Structural forms of 17q21.31 segregate on specific SNP haplotype backgrounds. The plot shows homozygosity and divergence (due to mutation and recombination) of the SNP haplotypes on which each structural form segregates in the European (CEU) trios analyzed in HapMap phase 3. The polymorphic CNV copies at the right end of the 17q21.31 inversion (Fig. 2) reside between the two origins of this plot (at center). SNPs on the left half of the plot therefore reside within the unique inverted region of 17q21.31, while SNPs on the right half of the plot are distal to the 17q21.31 inversion. On the branches, each colored segment represents the state of a SNP, with color representing allele frequency; branch points represent markers at which the depicted haplotypes diverge due to mutation and/or recombination with other haplotypes.

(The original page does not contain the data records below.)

(Glc)6
KEGG glycan G07196

Properties
  Mass: 990.9
  Composition: (Glc)6

Cross-references
  CCSD
  GlyTouCan: G49800ZN
  JCGGDB: JCGG-STR013025
pathway: Isoflavonoid biosynthesis

ModelSEED model template for Gram-positive bacteria, version 7. Each reaction is followed by the functional roles that bring it into a model.

NADP + Dihydrobiochanin A <=> NADPH + H+ + Biochanin A (rxn02119; conditional)
NADPH + O2 + H+ + Biochanin A => H2O + NADP + Dehydroferreirin (rxn04416; conditional)
NADP + 2'-Hydroxydihydrodaidzein <=> NADPH + H+ + 2'-Hydroxydaidzein (rxn02784; conditional)
NADPH + O2 + Liquiritigenin => H2O + NADP + 6,7,4'-Trihydroxyflavanone (rxn07525; conditional)
NADPH + O2 + H+ + 6,7,4'-Trihydroxyflavanone => H2O + NADP + 2,6,7,4'-Tetrahydroxyisoflavanone (rxn07529; conditional)
UDP-glucose + Glycitein <=> UDP + Glycitin (rxn07532; conditional)
Malonyl-CoA + Glycitin => CoA + Malonylglycitin (rxn07533; conditional)
2,7-Dihydroxy-4'-methoxyisoflavanone <=> H2O + Formononetin (rxn07537; conditional)
NADPH + O2 + H+ + Formononetin => H2O + NADP + Calycosin (rxn02156; conditional)
Daidzein <=> Anhydroglycinol (rxn07539; gapfilling)
S-Adenosyl-L-methionine + Daidzein <=> S-Adenosyl-homocysteine + H+ + Formononetin (rxn04419; conditional)
NADPH + O2 + H+ + Formononetin => H2O + NADP + 2'-Hydroformononetin (rxn04415; conditional)
NADPH + H+ + 2'-Hydroformononetin <=> NADP + Vestitone (rxn04417; conditional)
NADPH + H+ + 2'-Hydroxydihydrodaidzein <=> H2O + NADP + (6aR,11aR)-3,9-Dihydroxypterocarpan (rxn07542; conditional)
NADPH + O2 + H+ + (6aR,11aR)-3,9-Dihydroxypterocarpan => H2O + NADP + (-)-Glycinol (rxn02470; conditional)
DMAPP + (-)-Glycinol => PPi + H+ + Glyceocarpin (rxn05032; conditional)
NADPH + O2 + H+ + Glyceocarpin => 2 H2O + NADP + (-)-Glyceollin II (rxn04974; conditional)
7-Hydroxy-2',4',5'-trimethoxyisoflavone <=> 9-Demethylmunduserone (rxn07550; gapfilling)
UDP-glucose + (-)-Medicarpin <=> UDP + (-)-Medicocarpin (rxn07554; conditional)
Malonyl-CoA + (-)-Medicocarpin => CoA + Medicarpin 3-O-glucoside-6'-malonate (rxn07555; conditional)
NADPH + H+ + (+)-Sophorol <=> H2O + NADP + (+)-Maackiain (rxn07562; conditional)
NADPH + H+ + (-)-Sophorol <=> H2O + NADP + (-)-Maackiain (rxn07566; conditional)
UDP-glucose + (-)-Maackiain <=> UDP + Trifolirhizin (rxn07567; conditional)
Malonyl-CoA + Trifolirhizin => CoA + (-)-Maackiain-3-O-glucosyl-6''-O-malonate (rxn07568; conditional)
NADPH + O2 + H+ + Liquiritigenin => H2O + NADP + 2,7,4'-Trihydroxyisoflavanone (rxn07591; conditional)
2,7,4'-Trihydroxyisoflavanone <=> H2O + Daidzein (rxn05065; conditional)
NADPH + O2 + H+ + Daidzein => H2O + NADP + 2'-Hydroxydaidzein (rxn04458; conditional)
NADPH + O2 + H+ + Naringenin => H2O + NADP + 2-Hydroxy-2,3-dihydrogenistein (rxn07592; conditional)
2-Hydroxy-2,3-dihydrogenistein <=> H2O + Genistein (rxn04608; conditional)
S-Adenosyl-L-methionine + Genistein <=> S-Adenosyl-homocysteine + H+ + Biochanin A (rxn02098; conditional)
UDP-glucose + Biochanin A <=> UDP + Biochanin A-beta-D-glucoside (rxn04610; conditional)
Malonyl-CoA + Biochanin A-beta-D-glucoside => CoA + Biochanin A 7-O-(6-O-malonyl-beta-D-glucoside) (rxn04611; conditional)
UDP-glucose + Genistein <=> UDP + Genistin (rxn02099; conditional)
Malonyl-CoA + Genistin => CoA + Malonylgenistin (rxn07571; conditional)
NADPH + O2 + H+ + Genistein => H2O + NADP + 2'-Hydroxygenistein (rxn04459; conditional)
S-Adenosyl-L-methionine + Genistein <=> S-Adenosyl-homocysteine + H+ + Prunetin (rxn04609; conditional)
NADPH + O2 + H+ + Glyceocarpin => 2 H2O + NADP + Glyceollin III (rxn04975; conditional)
NADPH + O2 + H+ + 4-Dimethylallylglycinol => 2 H2O + NADP + Glyceollin (rxn04976; conditional)
DMAPP + (-)-Glycinol => PPi + H+ + 4-Dimethylallylglycinol (rxn05033; conditional)
UDP-glucose + Daidzein <=> UDP + Daidzin (rxn07534; conditional)
Malonyl-CoA + Daidzin => CoA + Malonyldaidzin (rxn07535; conditional)
S-Adenosyl-L-methionine + Daidzein <=> S-Adenosyl-homocysteine + H+ + Isoformononetin (rxn07538; conditional)
UDP-glucose + Formononetin <=> UDP + Ononin (rxn07543; conditional)
Malonyl-CoA + Ononin => CoA + Formononetin 7-O-glucoside-6''-O-malonate (rxn07545; conditional)
NADPH + O2 + H+ + Biochanin A => H2O + NADP + Pratensein (rxn07590; conditional)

The colored leaves and dots indicate the structural forms associated with each SNP haplotype. (Red leaves, H2.α1; orange leaves, H2.α2; green leaves, H1.β1; blue leaves, H1.β2; black dots, extra copies of the γ duplication.) In the plot, the structures are represented on the leaves in order to clarify their relationships to SNP haplotypes, but the variable parts of these CNVs actually reside (in genomic space) within the gap at center between the two origins on the plot. The structural forms segregate on characteristic SNP haplotypes, both inside and outside the inversion region. Statistical imputation of structural alleles utilizes SNPs on both sides of the CNVs together with more-distant markers not shown here.